Unioni civili, Chiesa: “Spazio per resistenza civile. Putin interpreta anche parte di opinione pubblica europea"

11 maggio 2016 ore 12:21, Lucia Bigozzi
“Che abbiano perso tutti, mi sembra abbastanza giusto”. Muove da qui l’analisi di Giulietto Chiesa, giornalista, scrittore, esperto di scenari geopolitici, nel giorno della fiducia sulle unioni civili. Nella conversazione con Intelligonews, apre una finestra sulla realtà russa che conosce molto bene e di come Putin “sente” il popolo russo.

Oggi è il giorno della fiducia sulle unioni civili. I vescovi ieri hanno detto che “hanno perso tutti”. Ira a scoppio ritardato, inutile e forse anche dannosa perché evidenzia un’impotenza?

"Beh, in effetti, che abbiano perso tutti mi sembra abbastanza giusto; poi che sia un’ira non lo so. Comunque, non mi pare una soluzione brillante". 

Ma è una posizione tardiva, potevano fare di più prima?

"No, non credo. Credo che questa sia la fotografia dell’Italia di oggi: aspettarsi chissà quali miracoli non era giustificato". 

Lei che conosce in profondità la realtà russa, Putin è ultimo rimasto contro da sempre e per sempre? 

"No, non credo da sempre e per sempre. Putin è una persona pragmatica, credo che abbia scelto di essere un difensore della tradizione e quindi interpreta correttamente una parte grandissima dell’opinione pubblica e io credo anche una parte rilevante dell’opinione pubblica europea". 

Come valuta il no di Marchini alle unioni civili poi corretto con il “se passa la legge, la rispetterò”. Non poteva seguire l’esempio di Marino? 

"No, questo non è un ragionamento.
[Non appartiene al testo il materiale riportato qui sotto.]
microRNA set: KRI1
Species: Homo sapiens
Database: miEAA, NPInter mature

microRNAs (19):
hsa-miR-1182 hsa-miR-1183 hsa-miR-1207-3p hsa-miR-1275 hsa-miR-1305 hsa-miR-181b-3p hsa-miR-193a-3p hsa-miR-20b-3p hsa-miR-2278 hsa-miR-2861 hsa-miR-345-5p hsa-miR-431-3p hsa-miR-507 hsa-miR-557 hsa-miR-590-3p hsa-miR-617 hsa-miR-625-3p hsa-miR-744-3p hsa-miR-767-3p
Gene list: PMC5762897-41598 2017 18610 MOESM5 ESM.xlsx-SUM159 Migratory Versus CSC-Down-Regulated Overlap Migratory And ALDH And 44 24
Species: Homo sapiens
Database: Enrichr library Rummagene signatures
Study: PMC5762897
Set type: gene sets mined from supplementary tables of open-access papers
Resource: https://rummagene.com/

Labelled down (17):
- SLC7A7 (solute carrier family 7 member 7)
- SEMA6B (semaphorin 6B)
- SLC39A8 (solute carrier family 39 member 8)
- BMP2 (bone morphogenetic protein 2)
- DDR2 (discoidin domain receptor tyrosine kinase 2)
- CASP5 (caspase 5)
- LHPP (phospholysine phosphohistidine inorganic pyrophosphate phosphatase)
- ABCA9 (ATP binding cassette subfamily A member 9)
- NOTCH1 (notch receptor 1)
- L1CAM (L1 cell adhesion molecule)
- CASP4 (caspase 4)
- NCOA7 (nuclear receptor coactivator 7)
- DUSP6 (dual specificity phosphatase 6)
- PAG1 (phosphoprotein membrane anchor with glycosphingolipid microdomains 1)
- NHS (NHS actin remodeling regulator)
- RUBCN (rubicon autophagy regulator)
- FAS (Fas cell surface death receptor)
Organism: Bos taurus
Source: Gene Ontology annotations
Aspect: biological process
Evidence codes: IEA electronic annotation

Genes annotated directly (1):
- PVALB (parvalbumin): involved in, IEA

GO term: inhibitory chemical synaptic transmission
Synaptic transmission that results in an inhibitory postsynaptic potential.
Identifier: GO:0098977
Parent terms: is a chemical synaptic transmission
Gene list: neural retina development (GO:0003407)
Species: Drosophila melanogaster
Database: FlyEnrichr library GO Biological Process GeneRIF Predicted zscore
Set type: genes predicted for the term from their co-expression with genes already linked to it

Genes (88):
noc, Ephrin, side, PlexB, Galphao, CadN, grim, Zyx, elB, Sidpn, Ten-a, ewg, trn, hth, sdt, SoxN, brat, gcm2, elav, pan, AGO1, pros, drl, toy, pod1,
rg, Dab, sns, ktub, Sik2, Schip1, esn, miple1, ey, tup, fwe, cas, TBPH, B-H1, Lar, kn, Dlip3, brp, CenG1A, Appl, skl, Rbp, Wnt5, jing, seq,
sca, hbs, Eph, wor, Toll-7, Nep3, Syt4, stan, Sema2b, Hs3st-B, Tace, chn, Dscam2, B-H2, dpn, nmo, E(spl)m8-HLH, Cirl, tutl, grh, gogo, lov, RabX4, Cadps, Eip75B,
Sxl, Actbeta, TfAP-2, Toll-6, ths, siz, Sema1a, robo3, Oli, tow, spdo, nerfin-1, Rbfox1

Uno deve rispettare le leggi dello Stato, ma ci sono leggi ingiuste che sono state estorte con la forza e con l’inganno e quindi c’è lo spazio per una resistenza civile, anche da questo punto di vista. Io la chiamo resistenza civile, adottarla non vuol dire essere fuori dalla comunità, vuol dire che si intende interpretare in un certo modo la comunità". 

Qual è, secondo lei, il pericolo di questa legge? Cosa si porterà dietro? Omofobia, linguaggio e pensiero unico?

"No non credo proprio. Credo che leggi di questo genere siano l’effetto di una data situazione della moralità dell’opinione pubblica media. Questa, si modifica con il tempo e quindi si modificheranno con il tempo anche le percezioni della grande massa di cittadini, come è accaduto per altre questioni come quella dell’aborto, del divorzio: tutte sono state sempre viste come momenti di rottura traumatiche, in realtà ogni legge di questo genere è una legge che in qualche misura, più o meno bene, corrisponde al sentire comune. Quando il sentire comune cambia, la legge si cambia".